DATA SHOWN Block Start

Peptide metabolism in Bacteroides dorei DSM 17855
Subsystem of AGORA2 Bacteroides dorei DSM 17855, a genome-scale metabolic model of Bacteroides dorei DSM 17855, version 2.01. It holds 18 reactions and 6 genes.

reaction | equation | compartment | EC | gene rule | PMID
ALAASP1c: Hydrolysis of L-alanyl-L-aspartate | L-alanyl-L-aspartate + H2O <-> L-alanine + L-aspartate | cytosol | 3.4.11.23 | 483217.6.peg.1523 or 483217.6.peg.2440 or 483217.6.peg.2735 or 483217.6.peg.3516 or 483217.6.peg.366 or 483217.6.peg.366 or 483217.6.peg.4207 | -
ALAGLN1c: Hydrolysis of L-alanyl-L-glutamine | L-alanyl-L-glutamine + H2O <-> L-alanine + L-glutamine | cytosol | 3.4.11.23 | 483217.6.peg.1523 or 483217.6.peg.2440 or 483217.6.peg.2735 or 483217.6.peg.3516 or 483217.6.peg.366 or 483217.6.peg.366 or 483217.6.peg.4207 | -
ALAGLU1c: Hydrolysis of L-alanyl-L-glutamate | L-alanyl-L-glutamate + H2O <-> L-alanine + L-glutamate | cytosol | 3.4.11.23 | 483217.6.peg.1523 or 483217.6.peg.2440 or 483217.6.peg.2735 or 483217.6.peg.3516 or 483217.6.peg.366 or 483217.6.peg.366 or 483217.6.peg.4207 | -
ALAGLY1c: Hydrolysis of L-alanylglycine | L-alanylglycine + H2O <-> L-alanine + Glycine | cytosol | 3.4.11.23 | 483217.6.peg.1523 or 483217.6.peg.2440 or 483217.6.peg.2735 or 483217.6.peg.3516 or 483217.6.peg.366 or 483217.6.peg.366 or 483217.6.peg.4207 | -
ALAHIS1c: Hydrolysis of L-alanyl-L-histidine | L-alanyl-L-histidine + H2O <-> L-alanine + L-histidine | cytosol | 3.4.11.23 | 483217.6.peg.1523 or 483217.6.peg.2440 or 483217.6.peg.2735 or 483217.6.peg.3516 or 483217.6.peg.366 or 483217.6.peg.366 or 483217.6.peg.4207 | -
ALALEU1c: Hydrolysis of L-alanyl-L-leucine | L-alanyl-L-leucine + H2O <-> L-alanine + L-leucine | cytosol | 3.4.11.23 | 483217.6.peg.1523 or 483217.6.peg.2440 or 483217.6.peg.2735 or 483217.6.peg.3516 or 483217.6.peg.366 or 483217.6.peg.366 or 483217.6.peg.4207 | -
ALATHR1c: Hydrolysis of L-alanyl-L-threonine | L-alanyl-L-threonine + H2O <-> L-alanine + L-threonine | cytosol | 3.4.11.23 | 483217.6.peg.1523 or 483217.6.peg.2440 or 483217.6.peg.2735 or 483217.6.peg.3516 or 483217.6.peg.366 or 483217.6.peg.366 or 483217.6.peg.4207 | -
METALA1c: Hydrolysis of L-methionyl-L-alanine | H2O + L-methionyl-L-alanine <-> L-alanine + L-methionine | cytosol | 3.4.11.23 | 483217.6.peg.1523 or 483217.6.peg.2440 or 483217.6.peg.2735 or 483217.6.peg.3516 or 483217.6.peg.366 or 483217.6.peg.366 or 483217.6.peg.4207 | -
GLYMET1c: Hydrolysis of Glycyl-L-methionine | Glycyl-L-methionine + H2O <-> Glycine + L-methionine | cytosol | 3.4.11.23 | 483217.6.peg.1523 or 483217.6.peg.2440 or 483217.6.peg.2735 or 483217.6.peg.3516 or 483217.6.peg.366 or 483217.6.peg.366 or 483217.6.peg.4207 | -
GLYASN1c: Hydrolysis of Glycyl-L-asparagine | Glycyl-L-asparagine + H2O <-> L-asparagine + Glycine | cytosol | 3.4.11.23 | 483217.6.peg.1523 or 483217.6.peg.2440 or 483217.6.peg.2735 or 483217.6.peg.3516 or 483217.6.peg.366 or 483217.6.peg.366 or 483217.6.peg.4207 | -
GLYASP1c: Hydrolysis of Glycyl-L-aspartate | Glycyl-L-aspartate + H2O <-> L-aspartate + Glycine | cytosol | 3.4.11.23 | 483217.6.peg.1523 or 483217.6.peg.2440 or 483217.6.peg.2735 or 483217.6.peg.3516 or 483217.6.peg.366 or 483217.6.peg.366 or 483217.6.peg.4207 | -
GLYGLN1c: Hydrolysis of Glycyl-L-glutamine | Glycyl-L-glutamine + H2O <-> L-glutamine + Glycine | cytosol | 3.4.11.23 | 483217.6.peg.1523 or 483217.6.peg.2440 or 483217.6.peg.2735 or 483217.6.peg.3516 or 483217.6.peg.366 or 483217.6.peg.366 or 483217.6.peg.4207 | -
GLYGLU1c: Hydrolysis of Glycyl-L-glutamate | Glycyl-L-glutamate + H2O <-> L-glutamate + Glycine | cytosol | 3.4.11.23 | 483217.6.peg.1523 or 483217.6.peg.2440 or 483217.6.peg.2735 or 483217.6.peg.3516 or 483217.6.peg.366 or 483217.6.peg.366 or 483217.6.peg.4207 | -
GLYLEUHYDROc: Hydrolysis of Glycylleucine | Glycylleucine + H2O <-> Glycine + L-leucine | cytosol | 3.4.11.2 | 483217.6.peg.1523 or 483217.6.peg.2440 or 483217.6.peg.2735 or 483217.6.peg.3516 or 483217.6.peg.366 or 483217.6.peg.366 or 483217.6.peg.4207 | -
GLYPHEHYc: Hydrolysis of Glycylphenylalanine | Glycylphenylalanine + H2O <-> Glycine + L-phenylalanine | cytosol | 3.4.11.2 | 483217.6.peg.1523 or 483217.6.peg.2440 or 483217.6.peg.2735 or 483217.6.peg.3516 or 483217.6.peg.366 or 483217.6.peg.366 or 483217.6.peg.4207 | -
GLYPROPRO1c: Hydrolysis of Prolylglycine | Glycylproline + H2O <-> Glycine + L-proline | cytosol | 3.4.13.18 | 483217.6.peg.1523 or 483217.6.peg.2440 or 483217.6.peg.2735 or 483217.6.peg.3516 or 483217.6.peg.366 or 483217.6.peg.366 or 483217.6.peg.4207 | -
GLYTYR1c: Hydrolysis of Glycyl-L-tyrosine | Glycyl-L-tyrosine + H2O <-> Glycine + L-tyrosine | cytosol | 3.4.11.23 | 483217.6.peg.1523 or 483217.6.peg.2440 or 483217.6.peg.2735 or 483217.6.peg.3516 or 483217.6.peg.366 or 483217.6.peg.366 or 483217.6.peg.4207 | -
AMPTASEGC: Gly-Cys aminopeptidase | Gly-Cys + H2O -> L-cysteine + Glycine | cytosol | - | 483217.6.peg.1523 or 483217.6.peg.2440 or 483217.6.peg.2735 or 483217.6.peg.3516 or 483217.6.peg.366 or 483217.6.peg.366 or 483217.6.peg.4207 | -
A KEGG organism pathway
Organism: Pseudomonas bambusae (Prokaryotes > Bacteria > other Gammaproteobacteria > Pseudomonas)
Only part of this genome's gene assignments is listed here. (part 2 of 2)

## Further reactions
  3-Methyl-2-oxobutanoic acid <=> 2-Dehydropantoate. 5,10-Methylenetetrahydrofolate + 3-Methyl-2-oxobutanoic acid + H2O <=> Tetrahydrofolate + 2-Dehydropantoate (R01226, EC 2.1.2.11). Catalysed by 3-methyl-2-oxobutanoate hydroxymethyltransferase: panB (AAEO81_04605), panB (AAEO81_11955).
  (R)-Pantoate + beta-Alanine <=> Pantothenate. ATP + (R)-Pantoate + beta-Alanine <=> AMP + Diphosphate + Pantothenate (R02473, EC 6.3.2.1). Catalysed by pantoate--beta-alanine ligase: panC (AAEO81_04600).
  dTDP-glucose <=> dTDP-4-oxo-6-deoxy-D-glucose. dTDP-glucose <=> dTDP-4-oxo-6-deoxy-D-glucose + H2O (R06513, EC 4.2.1.46). Catalysed by dTDP-glucose 4,6-dehydratase: rfbB (AAEO81_04510), rfbB (AAEO81_29440).
  Prephenate <=> L-Arogenate. Oxaloacetate + L-Arogenate <=> L-Aspartate + Prephenate (R01731, EC 2.6.1.57). Catalysed by aromatic-amino-acid transaminase: AAEO81_20370.
  L-Arogenate <=> L-Phenylalanine. L-Arogenate <=> L-Phenylalanine + H2O + CO2 (R00691, EC 4.2.1.51). Catalysed by chorismate mutase / prephenate dehydratase: pheA.
  L-Glutamate + L-Cysteine => gamma-L-Glutamyl-L-cysteine. ATP + L-Glutamate + L-Cysteine <=> ADP + Orthophosphate + gamma-L-Glutamyl-L-cysteine (R00894, EC 6.3.2.2). Catalysed by glutamate---cysteine ligase: gshA (AAEO81_29585).
  trans,trans-Farnesyl diphosphate <=> di-trans,poly-cis-Undecaprenyl diphosphate. trans,trans-Farnesyl diphosphate + 8 Isopentenyl diphosphate <=> di-trans,poly-cis-Undecaprenyl diphosphate + 8 Diphosphate (R06447, EC 2.5.1.31). Catalysed by undecaprenyl diphosphate synthase: uppS (AAEO81_24705).
  Acetyl-CoA <=> Malonyl-CoA. ATP + Acetyl-CoA + HCO3- <=> ADP + Orthophosphate + Malonyl-CoA (R00742, EC 6.4.1.2). Catalysed by acetyl-CoA carboxylase, biotin carboxylase subunit: accC (AAEO81_27420); acetyl-CoA carboxylase carboxyl transferase subunit beta: accD (AAEO81_10015); acetyl-CoA carboxylase biotin carboxyl carrier protein: accB (AAEO81_27415).
  Acetate <=> Acetyl-CoA. ATP + Acetate + CoA <=> AMP + Diphosphate + Acetyl-CoA (R00235, EC 6.2.1.1). Catalysed by acetyl-CoA synthetase: acs (AAEO81_04590), acs (AAEO81_23370).
  cis-beta-D-Glucosyl-2-hydroxycinnamate <=> cis-2-Hydroxycinnamate. cis-beta-D-Glucosyl-2-hydroxycinnamate + H2O <=> cis-2-Hydroxycinnamate + D-Glucose (R04998, EC 3.2.1.21). Catalysed by beta-glucosidase: bglX (AAEO81_06780).
  Malonyl-CoA <=> Dodecanoyl-[acyl-carrier protein]. Malonyl-CoA + Acetyl-CoA <=> Dodecanoyl-[acyl-carrier protein] (R11671). Catalysed by enoyl-[acyl-carrier protein] reductase I: fabI (AAEO81_22515).
  4-Hydroxybenzoyl-CoA <=> 4-Hydroxybenzoate. 4-Hydroxybenzoyl-CoA + H2O <=> 4-Hydroxybenzoate + CoA (R01301, EC 3.1.2.23). Catalysed by 4-hydroxybenzoyl-CoA thioesterase: ybgC (AAEO81_07260).
  Pyruvate <=> Phosphoenolpyruvate. ATP + Pyruvate <=> ADP + Phosphoenolpyruvate (R00200, EC 2.7.1.40). Catalysed by pyruvate kinase: pyk (AAEO81_06580).
  Pyruvate <=> Acetyl-CoA. Pyruvate + CoA + NAD+ <=> Acetyl-CoA + CO2 + NADH + H+ (R00209, EC 1.2.1.104). Catalysed by pyruvate dehydrogenase E1 component: mdeB (AAEO81_04830), aceE (AAEO81_28185); dihydrolipoyl dehydrogenase: lpdA; pyruvate dehydrogenase E2 component (dihydrolipoyllysine-residue acetyltransferase): aceF (AAEO81_28190).
  4-Coumarate <=> 4-Hydroxystyrene. 4-Coumarate <=> 4-Hydroxystyrene + CO2 (R02952, EC 4.1.1.102). Catalysed by flavin prenyltransferase: ubiX.
  Sinapyl alcohol <=> Syringyl lignin (R03919, EC 1.11.1.21). Catalysed by catalase-peroxidase: katG (AAEO81_19210).
  L-Tyrosine <=> 3-(4-Hydroxyphenyl)pyruvate. L-Tyrosine + 2-Oxoglutarate <=> 3-(4-Hydroxyphenyl)pyruvate + L-Glutamate (R00734, EC 2.6.1.57, 2.6.1.9). Catalysed by histidinol-phosphate aminotransferase: hisC; aromatic-amino-acid transaminase: AAEO81_20370.
  Coniferyl alcohol <=> Guaiacyl lignin (R02596, EC 1.11.1.21). Catalysed by catalase-peroxidase: katG.
  4-Coumaryl alcohol <=> p-Hydroxyphenyl lignin (R04007, EC 1.11.1.21). Catalysed by catalase-peroxidase: katG.
  Dimethylallyl diphosphate <=> tRNA containing 6-isopentenyladenosine. Dimethylallyl diphosphate + tRNA adenine <=> Diphosphate + tRNA containing 6-isopentenyladenosine (R01122, EC 2.5.1.75). Catalysed by tRNA dimethylallyltransferase: miaA (AAEO81_27885).
  Menaquinone <=> Menaquinol. Menaquinone + H+ + NADH <=> Menaquinol + NAD+ (R02964, EC 1.6.5.2). Catalysed by NAD(P)H dehydrogenase (quinone): wrbA (AAEO81_09095).
  Phylloquinol <=> Phylloquinone. Phylloquinone + NADH + H+ <=> Phylloquinol + NAD+ (R03816, EC 1.6.5.2). Catalysed by NAD(P)H dehydrogenase (quinone): wrbA.
  2-Oxoglutarate <=> Succinyl-CoA. 2-Oxoglutarate + CoA + NAD+ <=> Succinyl-CoA + CO2 + NADH + H+ (R08549, EC 1.2.1.105). Catalysed by 2-oxoglutarate dehydrogenase E1 component: AAEO81_20485; dihydrolipoyl dehydrogenase: lpdA; 2-oxoglutarate dehydrogenase E2 component (dihydrolipoamide succinyltransferase): odhB (AAEO81_20480).
  L-Glutamate <=> 2-Oxoglutarate. 2 L-Glutamate + NADP+ <=> L-Glutamine + 2-Oxoglutarate + NADPH + H+ (R00114, EC 1.4.1.13). Catalysed by glutamate synthase (NADPH) large chain: gltB (AAEO81_28565).
  L-Glutamate <=> L-Glutamyl 5-phosphate. ATP + L-Glutamate <=> ADP + L-Glutamyl 5-phosphate (R00239, EC 2.7.2.11). Catalysed by glutamate 5-kinase: proB (AAEO81_18490), proB (AAEO81_27095).
  L-Glutamate <=> N-Acetyl-L-glutamate. Acetyl-CoA + L-Glutamate <=> CoA + N-Acetyl-L-glutamate (R00259, EC 2.3.1.1). Catalysed by amino-acid N-acetyltransferase: argA (AAEO81_29590).
  N-Acetyl-L-glutamate <=> N-Acetyl-L-glutamate 5-phosphate. ATP + N-Acetyl-L-glutamate <=> ADP + N-Acetyl-L-glutamate 5-phosphate (R02649, EC 2.7.2.8). Catalysed by acetylglutamate kinase: argB (AAEO81_00140).
  Uroporphyrinogen I <=> Coproporphyrinogen I. Uroporphyrinogen I <=> Coproporphyrinogen I + 4 CO2 (R04972, EC 4.1.1.37). Catalysed by uroporphyrinogen decarboxylase: hemE.
  Heme <=> Heme O. Heme + H2O + trans,trans-Farnesyl diphosphate <=> Heme O + Diphosphate (R07411, EC 2.5.1.141). Catalysed by heme o synthase: cyoE (AAEO81_25495).
  L-Serine <=> O-Phospho-L-serine. O-Phospho-L-serine + H2O <=> L-Serine + Orthophosphate (R00582, EC 3.1.3.3). Catalysed by phosphoserine phosphatase: serB (AAEO81_27975).
  O-Phospho-L-serine <=> 3-Phosphonooxypyruvate. O-Phospho-L-serine + 2-Oxoglutarate <=> 3-Phosphonooxypyruvate + L-Glutamate (R04173, EC 2.6.1.52). Catalysed by phosphoserine aminotransferase: serC (AAEO81_09425).
  L-Cystathionine <=> L-Cysteine. L-Cystathionine + H2O <=> L-Cysteine + Ammonia + 2-Oxobutanoate (R01001, EC 4.4.1.1). Catalysed by cystathionine gamma-lyase: AAEO81_17040.
  L-Homocysteine <=> L-Methionine. 5-Methyltetrahydrofolate + L-Homocysteine <=> Tetrahydrofolate + L-Methionine (R00946, EC 2.1.1.13). Catalysed by 5-methyltetrahydrofolate--homocysteine methyltransferase: metH (AAEO81_14715).
  2-(2'-Methylthio)ethylmalic acid <=> 3-(2'-Methylthio)ethylmalic acid (R08620, EC 4.2.1.170). Catalysed by 3-isopropylmalate/(R)-2-methylmalate dehydratase large subunit: leuC.
  2-Phospho-D-glycerate <=> Phosphoenolpyruvate. 2-Phospho-D-glycerate <=> Phosphoenolpyruvate + H2O (R00658, EC 4.2.1.11). Catalysed by enolase 1/2/3: eno (AAEO81_24625).
  2-Phospho-D-glycerate <=> 3-Phospho-D-glycerate (R01518, EC 5.4.2.12). Catalysed by 2,3-bisphosphoglycerate-independent phosphoglycerate mutase: gpmI (AAEO81_29210).
  Ammonia <=> L-Glutamine. L-Glutamine + H2O <=> L-Glutamate + Ammonia (R00256, EC 3.5.1.2, 6.3.5.5). Catalysed by glutaminase: glsB (AAEO81_08150); carbamoyl-phosphate synthase large subunit: carB; carbamoyl-phosphate synthase small subunit: carA.
  L-Proline <=> (S)-1-Pyrroline-5-carboxylate. L-Proline + NAD+ <=> (S)-1-Pyrroline-5-carboxylate + NADH + H+ (R01248, EC 1.5.1.2). Catalysed by pyrroline-5-carboxylate reductase: proC (AAEO81_02205).
  L-Proline <=> (S)-1-Pyrroline-5-carboxylate. L-Proline + NADP+ <=> (S)-1-Pyrroline-5-carboxylate + NADPH + H+ (R01251, EC 1.5.1.2). Catalysed by pyrroline-5-carboxylate reductase: proC.
  L-Proline <=> (S)-1-Pyrroline-5-carboxylate. L-Proline + Quinone <=> (S)-1-Pyrroline-5-carboxylate + Hydroquinone (R01253, EC 1.5.5.2). Catalysed by RHH-type transcriptional regulator, proline utilization regulon repressor / proline dehydrogenase / delta 1-pyrroline-5-carboxylate dehydrogenase: putA (AAEO81_28325).
  ATP + Glycerol <=> ADP + sn-Glycerol 3-phosphate (R00847, EC 2.7.1.30). Catalysed by glycerol kinase: glpK (AAEO81_24335).
  CDP-diacylglycerol <=> Phosphatidylserine. CDP-diacylglycerol + L-Serine <=> CMP + Phosphatidylserine (R01800, EC 2.7.8.8). Catalysed by CDP-diacylglycerol---serine O-phosphatidyltransferase: pssA (AAEO81_11210).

DATA SHOWN Block End

**YOUR ASSIGNMENT:**
A word-for-word copy of the lines above from the one with "L-Glutamate + L-Cysteine =>" through the one with "synthase: uppS (AAEO81_24705).", inclusive, is the only output wanted.

**THE COMPLETED TASK:**
  L-Glutamate + L-Cysteine => gamma-L-Glutamyl-L-cysteine. ATP + L-Glutamate + L-Cysteine <=> ADP + Orthophosphate + gamma-L-Glutamyl-L-cysteine (R00894, EC 6.3.2.2). Catalysed by glutamate---cysteine ligase: gshA (AAEO81_29585).
  trans,trans-Farnesyl diphosphate <=> di-trans,poly-cis-Undecaprenyl diphosphate. trans,trans-Farnesyl diphosphate + 8 Isopentenyl diphosphate <=> di-trans,poly-cis-Undecaprenyl diphosphate + 8 Diphosphate (R06447, EC 2.5.1.31). Catalysed by undecaprenyl diphosphate synthase: uppS (AAEO81_24705).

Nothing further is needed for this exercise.